Work required:
Look through the data below for the string "Column", and copy every line where it turns up.

[Data records]

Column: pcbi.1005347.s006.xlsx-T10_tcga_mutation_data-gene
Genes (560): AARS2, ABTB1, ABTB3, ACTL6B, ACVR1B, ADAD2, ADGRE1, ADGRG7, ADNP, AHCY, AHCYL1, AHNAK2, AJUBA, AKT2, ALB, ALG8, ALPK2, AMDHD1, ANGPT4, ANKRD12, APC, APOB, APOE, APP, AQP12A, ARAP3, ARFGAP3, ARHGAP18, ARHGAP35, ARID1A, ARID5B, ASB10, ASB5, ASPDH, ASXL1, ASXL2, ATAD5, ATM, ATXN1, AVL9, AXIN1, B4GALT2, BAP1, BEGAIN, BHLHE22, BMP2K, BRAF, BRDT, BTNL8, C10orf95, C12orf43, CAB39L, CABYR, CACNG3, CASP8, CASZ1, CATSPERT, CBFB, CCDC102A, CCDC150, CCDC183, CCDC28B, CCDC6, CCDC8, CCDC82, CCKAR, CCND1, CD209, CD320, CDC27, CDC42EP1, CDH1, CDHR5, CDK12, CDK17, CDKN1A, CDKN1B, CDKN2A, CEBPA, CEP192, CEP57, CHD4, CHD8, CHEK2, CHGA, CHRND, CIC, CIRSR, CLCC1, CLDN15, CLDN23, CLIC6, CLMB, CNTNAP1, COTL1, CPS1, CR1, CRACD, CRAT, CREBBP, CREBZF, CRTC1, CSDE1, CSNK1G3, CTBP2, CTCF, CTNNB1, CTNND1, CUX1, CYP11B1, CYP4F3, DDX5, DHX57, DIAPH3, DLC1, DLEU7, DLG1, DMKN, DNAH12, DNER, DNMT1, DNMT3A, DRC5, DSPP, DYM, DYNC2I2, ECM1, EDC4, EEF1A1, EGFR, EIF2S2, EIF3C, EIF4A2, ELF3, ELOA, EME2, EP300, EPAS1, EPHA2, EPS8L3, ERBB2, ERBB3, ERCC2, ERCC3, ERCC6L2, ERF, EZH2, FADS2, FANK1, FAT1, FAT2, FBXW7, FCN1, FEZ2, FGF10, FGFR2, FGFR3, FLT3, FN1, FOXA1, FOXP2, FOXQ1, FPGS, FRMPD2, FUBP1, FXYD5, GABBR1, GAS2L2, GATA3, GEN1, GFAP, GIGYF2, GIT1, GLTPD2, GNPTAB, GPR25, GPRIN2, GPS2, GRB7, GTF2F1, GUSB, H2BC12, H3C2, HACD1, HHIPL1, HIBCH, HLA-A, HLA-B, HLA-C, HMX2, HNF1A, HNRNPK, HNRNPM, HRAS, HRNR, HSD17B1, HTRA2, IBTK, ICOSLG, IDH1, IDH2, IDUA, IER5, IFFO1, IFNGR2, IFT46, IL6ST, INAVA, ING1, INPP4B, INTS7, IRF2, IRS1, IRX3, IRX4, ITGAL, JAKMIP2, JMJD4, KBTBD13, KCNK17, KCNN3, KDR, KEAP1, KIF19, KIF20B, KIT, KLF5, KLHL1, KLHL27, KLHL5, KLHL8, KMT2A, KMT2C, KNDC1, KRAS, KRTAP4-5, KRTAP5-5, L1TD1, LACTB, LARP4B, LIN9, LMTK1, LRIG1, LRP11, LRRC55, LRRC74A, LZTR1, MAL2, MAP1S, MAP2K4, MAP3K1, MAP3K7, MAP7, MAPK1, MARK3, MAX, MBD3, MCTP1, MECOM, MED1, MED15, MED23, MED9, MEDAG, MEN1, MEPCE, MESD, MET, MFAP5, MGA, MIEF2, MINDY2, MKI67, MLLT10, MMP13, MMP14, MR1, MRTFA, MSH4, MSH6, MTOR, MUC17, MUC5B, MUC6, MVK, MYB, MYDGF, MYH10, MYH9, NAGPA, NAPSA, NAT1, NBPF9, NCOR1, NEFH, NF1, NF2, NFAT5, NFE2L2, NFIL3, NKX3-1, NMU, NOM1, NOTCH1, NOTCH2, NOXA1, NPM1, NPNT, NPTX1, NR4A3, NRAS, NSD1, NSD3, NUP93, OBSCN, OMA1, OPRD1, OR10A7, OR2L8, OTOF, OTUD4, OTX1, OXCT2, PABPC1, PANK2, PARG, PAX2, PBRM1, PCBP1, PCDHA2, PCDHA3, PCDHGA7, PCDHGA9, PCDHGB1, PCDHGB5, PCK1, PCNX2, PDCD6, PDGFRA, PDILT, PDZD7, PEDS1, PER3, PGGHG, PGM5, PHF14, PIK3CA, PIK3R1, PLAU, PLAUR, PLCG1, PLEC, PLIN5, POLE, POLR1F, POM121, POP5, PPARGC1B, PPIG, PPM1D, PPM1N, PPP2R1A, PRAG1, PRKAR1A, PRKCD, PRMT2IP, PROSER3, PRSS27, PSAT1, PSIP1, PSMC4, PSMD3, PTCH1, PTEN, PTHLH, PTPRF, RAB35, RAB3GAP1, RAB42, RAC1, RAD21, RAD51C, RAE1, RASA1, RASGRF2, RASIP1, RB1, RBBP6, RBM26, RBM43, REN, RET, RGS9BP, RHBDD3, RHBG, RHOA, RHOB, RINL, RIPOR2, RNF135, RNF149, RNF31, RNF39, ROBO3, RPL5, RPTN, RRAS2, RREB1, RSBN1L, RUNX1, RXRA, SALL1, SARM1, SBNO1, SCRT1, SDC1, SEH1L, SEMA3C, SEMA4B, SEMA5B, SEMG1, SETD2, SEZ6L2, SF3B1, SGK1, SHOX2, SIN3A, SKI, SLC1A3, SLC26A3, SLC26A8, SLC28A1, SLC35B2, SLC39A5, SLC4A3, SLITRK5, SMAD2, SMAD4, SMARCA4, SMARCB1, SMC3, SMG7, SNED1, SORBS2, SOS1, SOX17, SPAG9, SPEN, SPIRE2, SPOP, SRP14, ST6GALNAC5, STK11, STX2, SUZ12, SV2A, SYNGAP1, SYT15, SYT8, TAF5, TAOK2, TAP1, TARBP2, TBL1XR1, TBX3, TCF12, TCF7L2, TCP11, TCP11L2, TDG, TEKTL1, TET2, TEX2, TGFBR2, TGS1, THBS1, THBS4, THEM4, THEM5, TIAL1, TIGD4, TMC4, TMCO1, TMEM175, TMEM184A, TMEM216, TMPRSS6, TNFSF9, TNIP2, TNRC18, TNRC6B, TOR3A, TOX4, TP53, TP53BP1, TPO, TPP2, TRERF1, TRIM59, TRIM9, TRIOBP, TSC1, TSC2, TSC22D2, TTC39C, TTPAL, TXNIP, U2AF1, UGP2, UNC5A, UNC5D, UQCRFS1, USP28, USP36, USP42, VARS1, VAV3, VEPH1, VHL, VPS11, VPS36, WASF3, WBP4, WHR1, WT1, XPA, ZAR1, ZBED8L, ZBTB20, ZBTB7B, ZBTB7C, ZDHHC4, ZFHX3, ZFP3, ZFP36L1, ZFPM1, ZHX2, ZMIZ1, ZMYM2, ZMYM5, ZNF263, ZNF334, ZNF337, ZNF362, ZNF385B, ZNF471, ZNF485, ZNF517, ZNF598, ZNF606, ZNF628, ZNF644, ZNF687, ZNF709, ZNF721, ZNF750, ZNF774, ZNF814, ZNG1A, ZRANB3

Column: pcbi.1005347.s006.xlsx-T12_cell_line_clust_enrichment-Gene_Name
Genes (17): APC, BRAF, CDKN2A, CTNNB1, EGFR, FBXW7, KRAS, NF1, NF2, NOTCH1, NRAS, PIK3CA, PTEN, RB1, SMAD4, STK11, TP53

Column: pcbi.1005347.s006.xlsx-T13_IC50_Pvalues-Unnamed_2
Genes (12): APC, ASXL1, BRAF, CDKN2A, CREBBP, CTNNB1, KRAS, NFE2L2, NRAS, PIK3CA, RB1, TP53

Solved problem:
Column: pcbi.1005347.s006.xlsx-T10_tcga_mutation_data-gene
Column: pcbi.1005347.s006.xlsx-T12_cell_line_clust_enrichment-Gene_Name
Column: pcbi.1005347.s006.xlsx-T13_IC50_Pvalues-Unnamed_2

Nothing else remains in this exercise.